National Editor

With strong Phase III data and a new drug application filed for its overactive bladder treatment, Indevus Pharmaceuticals Inc. priced $60 million in convertible notes due 2008.

The notes carry a 6.25 percent interest rate and will be convertible into shares of stock at about $6.66 each, which amounts to an initial conversion rate of approximately 150.2404 shares per $1,000 principal amount of the notes.

The conversion price represents a 30 percent premium to the July 10 closing price of Indevus shares (NASDAQ:IDEV), which ended Friday at $5.59, up 47 cents. Initial purchasers have an option to buy up to $12 million more in notes as part of the transaction that is expected to close July 16.

Trospium, a muscarinic receptor antagonist licensed in the U.S. from Madaus AG, of Köln, Germany, in 1999, relaxes smooth muscle tissue in the bladder to decrease contractions. It's dosed twice daily, and Indevus has a deal with Andover, UK-based Shire Pharmaceuticals Group plc to develop a once-daily dose.

Keeping patients on existing treatments for overactive bladder is difficult since many develop the unpleasant side effect of dry mouth. About 17 million people in the U.S. are afflicted with the condition and the market is estimated at about $1 billion, the company said.

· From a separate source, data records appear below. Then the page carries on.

RHEA:68940: tellurite(in) + Na(+)(in) = tellurite(out) + Na(+)(out)

Left side:
- tellurite (inside): CHEBI:30477; formula O3Te, charge -2; SMILES O=[Te]([O-])[O-]
- Na(+) [sodium(1+)] (inside): CHEBI:29101; formula Na, charge 1; SMILES [Na+]
Right side:
- tellurite (outside): CHEBI:30477; formula O3Te, charge -2; SMILES O=[Te]([O-])[O-]
- Na(+) [sodium(1+)] (outside): CHEBI:29101; formula Na, charge 1; SMILES [Na+]
Reaction SMILES (left to right): O=[Te]([O-])[O-].[Na+]>>O=[Te]([O-])[O-].[Na+]
Status: approved, transport across a membrane, chemically balanced.
Cross-references: EcoCyc TRANS-RXN0-576; MetaCyc TRANS-RXN0-576

Literature: PMID:26211961, PMID:19966028
- salvianolic acid B inhibits the reaction [Ethanol results in increased lipid biosynthetic process], in Liver (PMID 27989594)
- STIM1 protein affects the reaction [Ethanol results in increased lipid biosynthetic process], in Liver, Hepatocytes (PMID 29704510)
- zingerone inhibits the reaction [Ethanol results in increased lipid biosynthetic process], in Liver (PMID 28442378)
- [Aflatoxin B1 co-treated with Ethanol] affects lipid catabolic process, in Liver (PMID 32894639)
- [[Aflatoxin B1 co-treated with Ethanol] affects lipid catabolic process] which results in increased abundance of Malondialdehyde, in Liver (PMID 32894639)
- apple polyphenol extract inhibits the reaction [[Ethanol affects lipid catabolic process] which results in increased abundance of Malondialdehyde], in Hippocampus (PMID 32360496)
- Arbutin inhibits the reaction [[Ethanol affects lipid catabolic process] which results in increased abundance of Lipid Peroxides], in Liver (PMID 34346143)
- Artesunate inhibits the reaction [Ethanol results in increased lipid catabolic process], in Stomach (PMID 27474069)
- beta-patchoulene analog inhibits the reaction [Ethanol results in increased lipid catabolic process], in Stomach (PMID 29339218)
- Bilirubin affects the reaction [Ethanol results in increased lipid catabolic process], in Hepatocytes, Cells, Cultured (PMID 23265624)
- caffeic acid inhibits the reaction [[Ethanol affects lipid catabolic process] which results in increased abundance of Malondialdehyde], in Stomach (PMID 33301711)
- chebulagic acid inhibits the reaction [Ethanol results in increased lipid catabolic process], in Stomach (PMID 28963034)
- crocin inhibits the reaction [Ethanol results in increased lipid catabolic process], in Stomach, Mucous Membrane (PMID 25637687)
- Ethanol affects lipid catabolic process, in Hippocampus (PMID 32360496)
- Ethanol affects lipid catabolic process, in Hepatocytes, Intracellular Space (PMID 22486562)
- Ethanol affects lipid catabolic process, in Hepatocytes, Extracellular Space (PMID 22486562)
- Ethanol affects lipid catabolic process, in Stomach (PMID 33301711)
- Ethanol affects lipid catabolic process, in Cerebellar Cortex, Subcellular Fractions (PMID 33314588)
- Ethanol affects lipid catabolic process, in Liver (PMID 32894639, 34346143)
- Ethanol affects lipid catabolic process, in Serum (PMID 33645892)
- [Ethanol affects lipid catabolic process] which results in increased abundance of Lipid Peroxides, in Cerebellar Cortex, Subcellular Fractions (PMID 33314588)
- [Ethanol affects lipid catabolic process] which results in increased abundance of Lipid Peroxides, in Liver (PMID 34346143)
- [Ethanol affects lipid catabolic process] which results in increased abundance of Malondialdehyde, in Hippocampus (PMID 32360496)
- [Ethanol affects lipid catabolic process] which results in increased abundance of Malondialdehyde, in Stomach (PMID 33301711)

"It's a market driven by tolerability," said William Boni, vice president of corporate communications for Lexington, Mass.-based Indevus. Dry mouth, he noted, is "kind of a paradoxical side effect for that particular condition. If you have dry mouth, you're prone to drink more," which makes the bladder problem more difficult to live with.

In Indevus' Phase III trial, which showed significant relief from overactive bladder, dry mouth was reported in 21.8 percent of trospium patients and constipation was reported in 9.5 percent,. (See BioWorld Today, April 29, 2003.)

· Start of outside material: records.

Protein: Dusp29 (dual specificity phosphatase 29)
Species: Rattus norvegicus
Database: PhosphoSitePlus regulatory sites
Protein type: EC 3.1.3.16; EC 3.1.3.48; PHOSPHATASE; Protein phosphatase, dual-specificity
UniProt: P0C595

Modified sites with a known effect (1):
- T155 phosphorylation: MGRSRSAtLVLAYLM | domain DSPc | function: enzymatic activity, inhibited | PMID 21199871
Folate receptor alpha (gene FOLR1, UniProt P02702, BMDBP01960)

Organism: Bos taurus
Type: enzyme
General function: Involved in folic acid binding
Specific function: Binds to folate and reduced folic acid derivatives and mediates delivery of 5-methyltetrahydrofolate and folate analogs into the interior of cells. Has high affinity for folate and folic acid analogs at neutral pH. Exposure to slightly acidic pH after receptor endocytosis triggers a conformation change that strongly reduces its affinity for folates and mediates their release. Required for normal embryonic development and normal cell proliferation (By similarity).

Associated metabolites:
Folic acid
Relations of Homo sapiens ferrocytochrome b5 in Recon X, through Pathway Commons
These relations were computed from reaction records, so a cited paper may support only one of the underlying steps.

ferrocytochrome b5 is produced from ferricytochrome b5 [PMID 2500149, 6841358, 7294831, 8143727, 15907797, 17530838 and 1 more]; palmitoleoyl-CoA(4-) [PMID 15907797, 17530838, 18286258].
ferrocytochrome b5 is used to produce ferricytochrome b5 [PMID 2500149, 6841358, 7294831, 7909540, 8143727, 10229681 and 4 more]; palmitoleoyl-CoA(4-) [PMID 15907797, 17530838, 18286258].
ferrocytochrome b5 reacts with palmitoyl-CoA(4-) [PMID 15907797, 17530838, 18286258]; stearoyl-CoA(4-) [PMID 7909540, 10229681, 15610069, 15907797, 17530838, 18286258].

The two U.S. market leaders for overactive bladder are Ditropan XLR (oxybutinin) from New Brunswick, N.J.-based Johnson & Johnson and Detrol (tolterodine) from Pharmacia Corp., of Peapack, N.J., which merged with New York-based Pfizer Inc.

Boni said Indevus believes trospium has shown a "highly competitive profile," based on efficacy and tolerability.

Indevus said it will use the money from the convertibles to advance trospium, as well as for clinical development of its other product candidates, and to acquire and develop new product candidates, as well as for working capital and general corporate purposes.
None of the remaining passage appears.